There's literature out there which is written in the same spirit as LW, but with different content. Now that's an exciting message. It might even get people to read things.

Comment author: Wei_Dai 15 September 2012 07:41:25PM *  14 points [-]

I agree that Luke's post might cause some people to update too much in the direction of "the Sequences aren't original". He was wrong or overstated things in the couple of bullet points that I checked out (and pointed out in my earlier comment). He probably should have showed it to you for error-checking and making sure it's being fair before posting it.

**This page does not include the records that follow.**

Bacteroides eggerthii DSM 20697 (cgj-tang/MAMBO_MCMC_run): Transport, extracellular
Organism: Bacteroides eggerthii DSM 20697
55 reactions and 29 genes.
The model file names no subsystems; reactions are grouped by the subsystem or pathway that their identifiers have in BiGG, VMH, KEGG or MetaCyc.

1. acgam[c] transport via proton symport (ACGAMtr2)
   N-acetyl-D-glucosamine [extracellular] + H+ [extracellular] <=> N-acetyl-D-glucosamine [cytosol] + H+ [cytosol]

2. acetate transporter (ACtr)
   acetate [extracellular] <=> acetate [cytosol]

3. adenosine transport CNT3 (ADNCNT3tc)
   Adenosine [extracellular] + H+ [extracellular] <=> Adenosine [cytosol] + H+ [cytosol]
   Genes: 0000000.0.peg.964 [g47]

4. Biotin transport via ABC system (BTNabc)
   ATP [cytosol] + Biotin [extracellular] + H2O [cytosol] => ADP [cytosol] + Biotin [cytosol] + H+ [cytosol] + phosphate [cytosol]

5. Cob(1)alamin transport via ABC system (CBL1abc), EC 3.6.3.33
   ATP [cytosol] + Cob(I)alamin [extracellular] + H2O [cytosol] => ADP [cytosol] + Cob(I)alamin [cytosol] + H+ [cytosol] + phosphate [cytosol]
   Genes: 0000000.0.peg.1838 [g138] and 0000000.0.peg.1840 [g49] and 0000000.0.peg.1841 [g50]

6. L-cysteinylglycine transport via ABC system (CGLYabc)
   ATP [cytosol] + L-cysteinylglycine [extracellular] + H2O [cytosol] => ADP [cytosol] + L-cysteinylglycine [cytosol] + H+ [cytosol] + phosphate [cytosol]

7. Chitobiose transport via ABC system (CHTBSabc)
   ATP [cytosol] + N,N-diacetylchitobiose [extracellular] + H2O [cytosol] => ADP [cytosol] + N,N-diacetylchitobiose [cytosol] + H+ [cytosol] + phosphate [cytosol]

8. CO2 transporter via diffusion (CO2t)
   CO2 [extracellular] <=> CO2 [cytosol]

9. L-cysteine reversible transport via proton symport (CYSt2r)
   L-cysteine [extracellular] + H+ [extracellular] <=> L-cysteine [cytosol] + H+ [cytosol]

10. cytidine transport in via proton symport, reversible (CYTDt2r)
   Cytidine [extracellular] + H+ [extracellular] <=> Cytidine [cytosol] + H+ [cytosol]
   Genes: 0000000.0.peg.964 [g47]

11. Cobalt transport via ABC system (Coabc)
   ATP [cytosol] + Co2+ [extracellular] + H2O [cytosol] => ADP [cytosol] + Co2+ [cytosol] + H+ [cytosol] + phosphate [cytosol]

12. deoxyadenosine transport in via proton symport reversible (DADNt2r)
   2-deoxyadenosine [extracellular] + H+ [extracellular] <=> 2-deoxyadenosine [cytosol] + H+ [cytosol]
   Genes: 0000000.0.peg.964 [g47]

13. deoxycytidine transport in via proton symport reversible (DCYTt2r)
   Deoxycytidine [extracellular] + H+ [extracellular] <=> Deoxycytidine [cytosol] + H+ [cytosol]
   Genes: 0000000.0.peg.964 [g47]

14. Fatty acid (dodecanoate) transport via facilitated irreversible diffusion (DDCAt)
   laurate [extracellular] <=> laurate [cytosol]

15. deoxyguanosine transport in via proton symport (DGSNt2)
   Deoxyguanosine [extracellular] + H+ [extracellular] => Deoxyguanosine [cytosol] + H+ [cytosol]
   Genes: 0000000.0.peg.964 [g47]

16. deoxyinosine transport in via proton symport (DINSt2)
   Deoxyinosine [extracellular] + H+ [extracellular] => Deoxyinosine [cytosol] + H+ [cytosol]
   Genes: 0000000.0.peg.964 [g47]

17. deoxyuridine transport in via proton symport (DURIt2)
   Deoxyuridine [extracellular] + H+ [extracellular] => Deoxyuridine [cytosol] + H+ [cytosol]
   Genes: 0000000.0.peg.964 [g47]

18. D-lactate transport via proton symport (D_LACt2)
   H+ [extracellular] + (R)-lactate [extracellular] <=> H+ [cytosol] + (R)-lactate [cytosol]

19. formate transport via diffusion (FORt)
   Formate [extracellular] <=> Formate [cytosol]

20. glucosamine transport (proton symport) (GAMt2r)
   D-Glucosamine [extracellular] + H+ [extracellular] <=> D-Glucosamine [cytosol] + H+ [cytosol]

21. Glycoaldehydye reversible transport (GCALDt)
   glycolaldehyde [extracellular] <=> glycolaldehyde [cytosol]

22. glycerol-3-phosphate transport in via proton symport (GLYC3Pt)
   Glycerol 3-phosphate [extracellular] + H+ [extracellular] <=> Glycerol 3-phosphate [cytosol] + H+ [cytosol]
   Genes: 0000000.0.peg.3331 [g304] or 0000000.0.peg.3359 [g305]

23. hydrolysis of Glycylleucine in the small intestine for cellular uptake (GLYLEUHYDROc), EC 3.4.11.2
   Glycylleucine + H2O <=> Glycine + L-leucine  (cytosol)
   Genes: 0000000.0.peg.1521 [g71] or 0000000.0.peg.2102 [g72] or 0000000.0.peg.2521 [g73] or 0000000.0.peg.2720 [g74]

24. hydrolysis of Prolylglycine in the small intestine for cellular uptake (GLYPROPRO1c), EC 3.4.13.18
   Glycylproline + H2O <=> Glycine + L-proline  (cytosol)
   Genes: 0000000.0.peg.1521 [g71] or 0000000.0.peg.2102 [g72] or 0000000.0.peg.2521 [g73] or 0000000.0.peg.2720 [g74]

25. glycine reversible transport via proton symport (GLYt2r)
   Glycine [extracellular] + H+ [extracellular] <=> Glycine [cytosol] + H+ [cytosol]

26. guanosine transport in via proton symport reversible (GSNt2r)
   Guanosine [extracellular] + H+ [extracellular] <=> Guanosine [cytosol] + H+ [cytosol]
   Genes: 0000000.0.peg.964 [g47]

27. H2O transport via diffusion (H2Ot)
   H2O [extracellular] <=> H2O [cytosol]

28. h2s transport (diffusion) (H2St)
   Hydrogen sulfide [extracellular] <=> Hydrogen sulfide [cytosol]

29. fatty acid transport via diffusion (HDCAtr)
   Hexadecanoate (n-C16:0) [extracellular] <=> Hexadecanoate (n-C16:0) [cytosol]

30. Mercury (Hg+2) ABC transporter (HG2abc)
   ATP [cytosol] + H2O [cytosol] + Hg2+ [cytosol] => ADP [cytosol] + H+ [cytosol] + Hg2+ [extracellular] + phosphate [cytosol]
   Genes: 0000000.0.peg.1009 [g142] or 0000000.0.peg.1456 [g143] or 0000000.0.peg.2061 [g144]

31. Indole transport via proton symport, reversible (INDOLEt2r)
   H+ [extracellular] + Indole [extracellular] <=> H+ [cytosol] + Indole [cytosol]

32. Isobutyrate transport via proton symport (ISOBUTt2r)
   H+ [extracellular] + Isobutyrate, 2-Methylpropanoate [extracellular] <=> H+ [cytosol] + Isobutyrate, 2-Methylpropanoate [cytosol]

33. Isocaproate transport via proton symport (ISOCAPRt2r)
   H+ [extracellular] + Isocaproate [extracellular] <=> H+ [cytosol] + Isocaproate [cytosol]

34. Isovalerate transport via proton symport (ISOVALt2r)
   H+ [extracellular] + Isovalerate, 3-Methylbutanoate [extracellular] <=> H+ [cytosol] + Isovalerate, 3-Methylbutanoate [cytosol]

35. Nicotinic acid transport by proton symport reversible (NACt2r)
   H+ [cytosol] + Nicotinate [cytosol] <=> H+ [extracellular] + Nicotinate [extracellular]

36. sodium proton antiporter (H:NA is 1:1) (NAt3_1)
   H+ [extracellular] + Sodium [cytosol] <=> H+ [cytosol] + Sodium [extracellular]
   Genes: 0000000.0.peg.2100 [g428] or 0000000.0.peg.3309 [g429] or 0000000.0.peg.3309 [g429]

37. NH4tb, EC 3.2.1.18
   Ammonium [extracellular] <=> Ammonium [cytosol]

38. o2 transport (diffusion) (O2t), EC 3.1.3.5
   O2 [extracellular] <=> O2 [cytosol]

39. fatty acid transport via diffusion (OCDCAtr)
   octadecanoate (n-C18:0) [extracellular] <=> octadecanoate (n-C18:0) [cytosol]

40. Lead (Pb+2) ABC transporter (PBt)
   ATP [cytosol] + H2O [cytosol] + Lead [cytosol] => ADP [cytosol] + H+ [cytosol] + Lead [extracellular] + phosphate [cytosol]
   Genes: 0000000.0.peg.1009 [g142] or 0000000.0.peg.1456 [g143] or 0000000.0.peg.2061 [g144]

41. PIt6b, EC 3.2.1.18
   H+ [extracellular] + phosphate [extracellular] <=> H+ [cytosol] + phosphate [cytosol]
   Genes: 0000000.0.peg.313 [g490]

42. PIt7ir
   3 Sodium [extracellular] + phosphate [extracellular] => 3 Sodium [cytosol] + phosphate [cytosol]
   Genes: 0000000.0.peg.2815 [g491]

43. Propionate transport via proton symport reversible (PPAt2r)
   H+ [cytosol] + propionate [cytosol] <=> H+ [extracellular] + propionate [extracellular]

44. Diphosphate export via proton symport (PPIt2e)
   H+ [cytosol] + Diphosphate [cytosol] => H+ [extracellular] + Diphosphate [extracellular]
   Genes: 0000000.0.peg.313 [g490]

45. L-rhamnose transport via proton symport (RMNt2)
   H+ [extracellular] + L-Rhamnose [extracellular] <=> H+ [cytosol] + L-Rhamnose [cytosol]
   Genes: 0000000.0.peg.3412 [g534]

46. succinate transport via proton symport (SUCCt2r)
   H+ [extracellular] + Succinate [extracellular] <=> H+ [cytosol] + Succinate [cytosol]

47. thymidine transport in via proton symport reversible (THMDt2r)
   H+ [extracellular] + Thymidine [extracellular] <=> H+ [cytosol] + Thymidine [cytosol]
   Genes: 0000000.0.peg.964 [g47]

48. tetradecanoate (transport) (TTDCAtr)
   tetradecanoate (n-C14:0) [extracellular] <=> tetradecanoate (n-C14:0) [cytosol]

49. Urea transport via facilitate diffusion (UREAt), EC 2.7.4.14
   Urea [extracellular] <=> Urea [cytosol]

50. uridine transport in via proton symport reversible (URIt2r)
   H+ [extracellular] + Uridine [extracellular] <=> H+ [cytosol] + Uridine [cytosol]
   Genes: 0000000.0.peg.964 [g47]

51. D-xylose reversible transport (XYLt), EC 1.1.1.204
   aldehydo-D-xylose [extracellular] <=> aldehydo-D-xylose [cytosol]
   Genes: 0000000.0.peg.2229 [g631]

52. Major Facilitator(MFS) TCDB:2.A.1.14.6 (r2137)
   Chloride [extracellular] <=> Chloride [cytosol]
   Genes: 0000000.0.peg.123 [g743]

53. H+/K+ gastric/non-gastric P-ATPase and ABC ATPase (HKt), EC 3.6.3.10
   ATP [cytosol] + H2O [cytosol] + potassium [extracellular] => ADP [cytosol] + H+ [extracellular] + potassium [cytosol] + phosphate [cytosol]
   Genes: 0000000.0.peg.2664 [g327] and 0000000.0.peg.2665 [g328] and 0000000.0.peg.2666 [g329]

54. potassium transport via uniport reversible (facilitated diffusion) (Kt1r)
   potassium [extracellular] <=> potassium [cytosol]
   Genes: 0000000.0.peg.645 [g357]

55. potassium proton antiporter irreversible (Kt3)
   H+ [extracellular] + potassium [cytosol] => H+ [cytosol] + potassium [extracellular]
   Genes: 0000000.0.peg.1063 [g358] or (0000000.0.peg.1546 [g359] and 0000000.0.peg.1547 [g360]) or (0000000.0.peg.1851 [g361] and 0000000.0.peg.1852 [g362])

Genes: 0000000.0.peg.964, 0000000.0.peg.1838, 0000000.0.peg.1840, 0000000.0.peg.1841, 0000000.0.peg.3331, 0000000.0.peg.3359, 0000000.0.peg.1521, 0000000.0.peg.2102, 0000000.0.peg.2521, 0000000.0.peg.2720, 0000000.0.peg.1009, 0000000.0.peg.1456, 0000000.0.peg.2061, 0000000.0.peg.2664, 0000000.0.peg.2665, 0000000.0.peg.2666, 0000000.0.peg.645, 0000000.0.peg.1063, 0000000.0.peg.1546, 0000000.0.peg.1547, 0000000.0.peg.1851, 0000000.0.peg.1852, 0000000.0.peg.2100, 0000000.0.peg.3309, 0000000.0.peg.313, 0000000.0.peg.2815, 0000000.0.peg.3412, 0000000.0.peg.2229, 0000000.0.peg.123
One subsystem of Path2Models BMID000000142263, a genome-scale metabolic model of Streptococcus pneumoniae (strain ST556): 2 reactions and 2 genes.
The model assigns no subsystems; reactions are grouped by the KEGG pathway of their KEGG reaction. Arrows are two-way because the pipeline did not curate directions.

reaction | equation | compartment | EC | gene rule | PMID
acetaldehyde:NAD+ oxidoreductase (CoA-acetylating) | H(+) + NADH(2-) + acetyl-CoA(4-) ⇌ CoA + acetaldehyde + NAD(+) | intracellular | 1.2.1.10 | MYY_1945 | -
R03966 | (3E)-2-oxohex-3-enedioate ⇌ (3E)-2-oxohex-3-enedioate | intracellular | 5.3.2.-, 5.3.2.6 | MYY_1077 | -

Subsystem: Dioxin degradation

I do think having an index of related works is very valuable, for people wanting to do further readings, or figuring out exactly which parts of the Sequences are original.

So they won't actually read the literature and find out for themselves that it's not what they've already read.

I read Spohn right away, and I'm at least planning to read some of the other references. But I'm not sure how typical I am in this regard.

Comment author: [deleted] 21 September 2012 07:50:59AM 1 point [-]

I do think having an index of related works is very valuable, for people wanting to do further readings, or figuring out exactly which parts of the Sequences are original.

The reader really shouldn't have to figure it out; it's a bit intellectually dishonest to impose that burden on the reader--to the author's reputational benefit.

Comment author: Randaly 22 September 2012 02:18:33AM 2 points [-]

In general, Eliezer did a fairly good job of citing things that he actually was drawing from, ie he didn't plagiarize often. Much of LukeProg's post was simply providing references to similar or independently invented ideas in academia, which were not directly relevant and would have been somewhat inappropriate to put in the posts.